The market seemed to ignore the explicit signal, continuing to focus on global factors, particularly expectations for the Fed's policy. It is clear that for a substantial strengthening of the yen, more convincing evidence of the BoJ's readiness for aggressive normalization is needed, as well as a weakening of the U.S. dollar, which currently seems unlikely. Nevertheless, Koeda's comments highlight the growing pressure on the BoJ. Inflation in Japan consistently exceeds the target level of 2%, and the weakening yen adds to the pressure on households and businesses due to rising import prices. The question is whether the BoJ can find the optimal time and pace for raising rates to avoid negatively impacting economic growth. The upcoming December meeting will be a key indicator of the BoJ's future actions. If the central bank indeed decides to raise rates, this could trigger a sharp yen strengthening and a revaluation of assets denominated in yen. Otherwise, the market may interpret this as a sign of indecision and continue to ignore verbal interventions.

Regarding intraday strategies, I will mainly rely on implementing scenarios #1 and #2.

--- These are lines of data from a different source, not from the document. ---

Pathway: L-proline biosynthesis
Organism: Vibrio cholerae serotype O1 (strain ATCC 39541 / Classical Ogawa 395 / O395)

Class: Amino-acid biosynthesis

Sub-pathway: L-glutamate 5-semialdehyde from L-glutamate
Step 2 of 2: Gamma-glutamyl phosphate reductase, gene proA (VC0395_A1863), UniProt A5F602, EC 1.2.1.41
  L-glutamate 5-semialdehyde + phosphate + NADP(+) = L-glutamyl 5-phosphate + NADPH + H(+) [RHEA:19541]
  Location: Cytoplasm
  Function: Catalyzes the NADPH-dependent reduction of L-glutamate 5-phosphate into L-glutamate 5-semialdehyde and phosphate. The product spontaneously undergoes cyclization to form 1-pyrroline-5-carboxylate.
  Evidence for the pathway: by sequence model
Organism: Streptococcus pneumoniae (strain ATCC 700669 / Spain 23F-1)

Sub-pathway: L-isoleucine from 2-oxobutanoate
Step 2 of 4: Ketol-acid reductoisomerase (NADP(+)), gene ilvC (SPN23F04190), UniProt B8ZLL0, EC 1.1.1.86
  (2R)-2,3-dihydroxy-3-methylbutanoate + NADP(+) = (2S)-2-acetolactate + NADPH + H(+) [RHEA:22068]
  (2R,3R)-2,3-dihydroxy-3-methylpentanoate + NADP(+) = (S)-2-ethyl-2-hydroxy-3-oxobutanoate + NADPH + H(+) [RHEA:13493]
  Cofactors: Mg(2+)
  Function: Involved in the biosynthesis of branched-chain amino acids (BCAA). Catalyzes an alkyl-migration followed by a ketol-acid reduction of (S)-2-acetolactate (S2AL) to yield (R)-2,3-dihydroxy-isovalerate. In the isomerase reaction, S2AL is rearranged via a Mg-dependent methyl migration to produce 3-hydroxy-3-methyl-2-ketobutyrate (HMKB). In the reductase reaction, this 2-ketoacid undergoes a metal-dependent reduction by NADPH to yield (R)-2,3-dihydroxy-isovalerate.
  Evidence for the pathway: by sequence model
Step 3 of 4: Dihydroxy-acid dehydratase, gene ilvD (SPN23F21580), UniProt B8ZPQ2, EC 4.2.1.9
  (2R)-2,3-dihydroxy-3-methylbutanoate => 3-methyl-2-oxobutanoate + H2O [RHEA:24809]
  (2R,3R)-2,3-dihydroxy-3-methylpentanoate => (S)-3-methyl-2-oxopentanoate + H2O [RHEA:27694]
  Cofactors: [2Fe-2S] cluster, Mg(2+)
  Evidence for the pathway: by sequence model

Pathway: L-isoleucine biosynthesis (amino-acid biosynthesis) in Streptococcus pneumoniae (strain ATCC 700669 / Spain 23F-1).
Pathway: L-serine biosynthesis
Organism: Edwardsiella ictaluri (strain 93-146)

Class: Amino-acid biosynthesis

Sub-pathway: L-serine from 3-phospho-D-glycerate
Step 2 of 3: Phosphoserine aminotransferase, gene serC (NT01EI_2459), UniProt Q9X4H1, EC 2.6.1.52
  O-phospho-L-serine + 2-oxoglutarate = 3-phosphooxypyruvate + L-glutamate [RHEA:14329]
  4-(phosphooxy)-L-threonine + 2-oxoglutarate = (R)-3-hydroxy-2-oxo-4-phosphooxybutanoate + L-glutamate [RHEA:16573]
  Cofactors: pyridoxal 5'-phosphate
  Location: Cytoplasm
  Function: Catalyzes the reversible conversion of 3-phosphohydroxypyruvate to phosphoserine and of 3-hydroxy-2-oxo-4-phosphonooxybutanoate to phosphohydroxythreonine.
Pathway: L-methionine biosynthesis via de novo pathway
Organism: Mycobacterium sp. (strain MCS)

Class: Amino-acid biosynthesis

Sub-pathway: O-acetyl-L-homoserine from L-homoserine
Step 1 of 1: Homoserine O-acetyltransferase, gene metXA (Mmcs_1207), UniProt Q1BCR5, EC 2.3.1.31
  L-homoserine + acetyl-CoA = O-acetyl-L-homoserine + CoA [RHEA:13701]
  Location: Cytoplasm
  Evidence for the pathway: by sequence model
Organism: Blochmanniella pennsylvanica (strain BPEN)

Sub-pathway: glycine from L-serine
Step 1 of 1: Serine hydroxymethyltransferase, gene glyA (BPEN_556), UniProt Q492D5, EC 2.1.2.1
  (6R)-5,10-methylene-5,6,7,8-tetrahydrofolate + glycine + H2O = (6S)-5,6,7,8-tetrahydrofolate + L-serine [RHEA:15481]
  Cofactors: pyridoxal 5'-phosphate
  Location: Cytoplasm
  Function: Catalyzes the reversible interconversion of serine and glycine with tetrahydrofolate (THF) serving as the one-carbon carrier. This reaction serves as the major source of one-carbon groups required for the biosynthesis of purines, thymidylate, methionine, and other important biomolecules. Also exhibits THF-independent aldolase activity toward beta-hydroxyamino acids, producing glycine and aldehydes, via a retro-aldol mechanism.
  Evidence for the pathway: by sequence model

Pathway: glycine biosynthesis (amino-acid biosynthesis) in Blochmanniella pennsylvanica (strain BPEN).
Organism: Neisseria meningitidis serogroup A / serotype 4A (strain DSM 15465 / Z2491)

Sub-pathway: L-threonine from L-aspartate
Step 2 of 5: Aspartate-semialdehyde dehydrogenase, gene asd (NMA0351), UniProt P57008, EC 1.2.1.11
  L-aspartate 4-semialdehyde + phosphate + NADP(+) = 4-phospho-L-aspartate + NADPH + H(+) [RHEA:24284]
  Function: Catalyzes the NADPH-dependent formation of L-aspartate-semialdehyde (L-ASA) by the reductive dephosphorylation of L-aspartyl-4-phosphate.
  Evidence for the pathway: by sequence model
Step 4 of 5: Homoserine kinase, gene thrB (NMA0411), UniProt Q9JWE5, EC 2.7.1.39
  L-homoserine + ATP = O-phospho-L-homoserine + ADP + H(+) [RHEA:13985]
  Evidence for the pathway: by sequence model

Pathway: L-threonine biosynthesis (amino-acid biosynthesis) in Neisseria meningitidis serogroup A / serotype 4A (strain DSM 15465 / Z2491).
Organism: Methanococcus maripaludis (strain C5 / ATCC BAA-1333)

Member: 5'-deoxyadenosine deaminase, gene dadD (MmarC5_0086), UniProt A4FW32, EC 3.5.4.41, 3.5.4.31, 3.5.4.4, 3.5.4.28
  5'-deoxyadenosine + H2O + H(+) => 5'-deoxyinosine + NH4(+) [RHEA:42892]
  S-adenosyl-L-homocysteine + H2O + H(+) => S-inosyl-L-homocysteine + NH4(+) [RHEA:20716]
  S-methyl-5'-thioadenosine + H2O + H(+) => S-methyl-5'-thioinosine + NH4(+) [RHEA:25025]
  adenosine + H2O + H(+) => inosine + NH4(+) [RHEA:24408]
  Cofactors: Zn(2+)
  Evidence for the pathway: by sequence model

Sub-pathway: S-adenosyl-L-methionine from L-methionine
Step 1 of 1: S-adenosylmethionine synthase, gene mat (MmarC5_1768), UniProt A4G0T1, EC 2.5.1.6
  L-methionine + ATP + H2O = S-adenosyl-L-methionine + phosphate + diphosphate [RHEA:21080]
  Cofactors: Mg(2+)
  Function: Catalyzes the formation of S-adenosylmethionine from methionine and ATP.
  Evidence for the pathway: by sequence model

Pathway: S-adenosyl-L-methionine biosynthesis (amino-acid biosynthesis) in Methanococcus maripaludis (strain C5 / ATCC BAA-1333).
Pathway: L-arginine biosynthesis
Organism: Natronomonas pharaonis (strain ATCC 35678 / DSM 2160 / CIP 103997 / JCM 8858 / NBRC 14720 / NCIMB 2260 / Gabara) (Halobacterium pharaonis)

Class: Amino-acid biosynthesis

Member: Putative [LysW]-L-2-aminoadipate/[LysW]-L-glutamate phosphate reductase, gene lysY (NP_5260A), UniProt Q3IMD8, EC 1.2.1.103, 1.2.1.106
  [amino-group carrier protein]-C-terminal-N-(1-carboxy-5-oxopentan-1-yl)-L-glutamine + phosphate + NADP(+) = [amino-group carrier protein]-C-terminal-N-(1-carboxy-5-phosphooxy-5-oxopentan-1-yl)-L-glutamine + NADPH + H(+) [RHEA:41948]
  [amino-group carrier protein]-C-terminal-gamma-(L-glutamyl-5-semialdehyde)-L-glutamate + phosphate + NADP(+) = [amino-group carrier protein]-C-terminal-gamma-(5-phospho-L-glutamyl)-L-glutamate + NADPH + H(+) [RHEA:52668]
  Location: Cytoplasm
  Evidence for the pathway: by sequence model

Sub-pathway: L-arginine from L-ornithine and carbamoyl phosphate
Step 2 of 3: Argininosuccinate synthase, gene argG (NP_5252A), UniProt Q3IME2, EC 6.3.4.5
  L-citrulline + L-aspartate + ATP = 2-(N(omega)-L-arginino)succinate + AMP + diphosphate + H(+) [RHEA:10932]
  Location: Cytoplasm
  Evidence for the pathway: by sequence model
Step 3 of 3: Argininosuccinate lyase, gene argH (NP_5254A), UniProt Q3IME1, EC 4.3.2.1
  2-(N(omega)-L-arginino)succinate = fumarate + L-arginine [RHEA:24020]
  Location: Cytoplasm
  Evidence for the pathway: by sequence model
Organism: Shewanella baltica (strain OS155 / ATCC BAA-1091)

Sub-pathway: L-histidine from 5-phospho-alpha-D-ribose 1-diphosphate
Step 1 of 9: ATP phosphoribosyltransferase, gene hisG (Sbal_2425), UniProt A3D5A5, EC 2.4.2.17
  1-(5-phospho-beta-D-ribosyl)-ATP + diphosphate = 5-phospho-alpha-D-ribose 1-diphosphate + ATP [RHEA:18473]
  Cofactors: Mg(2+)
  Regulation: Feedback inhibited by histidine.
  Location: Cytoplasm
  Evidence for the pathway: by sequence model
Step 4 of 9: 1-(5-phosphoribosyl)-5-[(5-phosphoribosylamino)methylideneamino] imidazole-4-carboxamide isomerase, gene hisA (Sbal_2430), UniProt A3D5B0, EC 5.3.1.16
  1-(5-phospho-beta-D-ribosyl)-5-[(5-phospho-beta-D-ribosylamino)methylideneamino]imidazole-4-carboxamide = 5-[(5-phospho-1-deoxy-D-ribulos-1-ylimino)methylamino]-1-(5-phospho-beta-D-ribosyl)imidazole-4-carboxamide [RHEA:15469]
  Location: Cytoplasm
  Evidence for the pathway: by sequence model
Step 5 of 9: Imidazole glycerol phosphate synthase subunit HisF, gene hisF (Sbal_2431), UniProt A3D5B1, EC 4.3.2.10
  5-[(5-phospho-1-deoxy-D-ribulos-1-ylimino)methylamino]-1-(5-phospho-beta-D-ribosyl)imidazole-4-carboxamide + L-glutamine = D-erythro-1-(imidazol-4-yl)glycerol 3-phosphate + 5-amino-1-(5-phospho-beta-D-ribosyl)imidazole-4-carboxamide + L-glutamate + H(+) [RHEA:24793]
  Location: Cytoplasm
  Function: IGPS catalyzes the conversion of PRFAR and glutamine to IGP, AICAR and glutamate. The HisF subunit catalyzes the cyclization activity that produces IGP and AICAR from PRFAR using the ammonia provided by the HisH subunit.
  Evidence for the pathway: by sequence model

Pathway: L-histidine biosynthesis (amino-acid biosynthesis) in Shewanella baltica (strain OS155 / ATCC BAA-1091).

USD/JPY: Simple Trading Tips for Beginner Traders on November 20. Analysis of Yesterday's Forex Trades

Buy Scenarios

  • Scenario #1: I plan to buy USD/JPY today when it reaches an entry point around 157.76 (green line on the chart), targeting a move to 158.36 (thicker green line on the chart). At 158.36, I plan to exit the long positions and open shorts in the opposite direction, targeting a move of 30-35 pips from the entry point. It is best to return to buying the pair on corrections and significant dips in USD/JPY. Important! Before buying, ensure the MACD indicator is above the zero mark and just beginning an upward move from it.
  • Scenario #2: I also plan to buy USD/JPY today in the event of two consecutive tests of the price at 157.24 when the MACD indicator is in the oversold area. This will limit the downside potential of the pair and lead to an upward market reversal. Growth can be expected toward the opposite levels of 157.76 and 158.36.

Sell Scenarios

  • Scenario #1: I plan to sell USD/JPY today only after it breaches 157.24 (red line on the chart), which will trigger a quick decline in the pair. The key target for sellers will be the 156.70 level, where I plan to exit shorts and open longs in the opposite direction (targeting a 20-25-pip move against the level). It is better to sell as high as possible. Important! Before selling, ensure the MACD indicator is below the zero mark and just starting its downward movement.
  • Scenario #2: I also plan to sell USD/JPY today in the event of two consecutive tests of the price at 157.76 when the MACD indicator is in the overbought area. This will limit the upward potential of the pair and lead to a market reversal downward. A decline can be expected toward the opposite levels of 157.24 and 156.70.

USD/JPY: Simple Trading Tips for Beginner Traders on November 20. Analysis of Yesterday's Forex Trades

What the Chart Shows:

  • Thin Green Line: Entry price for buying the trading instrument.
  • Thick Green Line: Estimated price where Take Profit can be set or where profit can be secured, as further increases above this level are unlikely.
  • Thin Red Line: Entry price for selling the trading instrument.
  • Thick Red Line: Estimated price where Take Profit can be set or where profit can be secured, as further decreases below this level are unlikely.
  • MACD Indicator: When entering the market, it is important to be guided by the overbought and oversold zones.

Important: Beginner traders in the Forex market must be very cautious when making trading entry decisions. It is best to remain out of the market before the release of important fundamental reports to avoid getting caught in sharp price fluctuations. If you decide to trade during news releases, always set stop orders to minimize losses. Without setting stop orders, you can quickly lose your entire deposit, especially if you do not use money management and trade with large volumes.

And remember that successful trading requires having a clear trading plan, similar to the one I presented above. Spontaneous trading decisions based on the current market situation are inherently a losing strategy for intraday traders.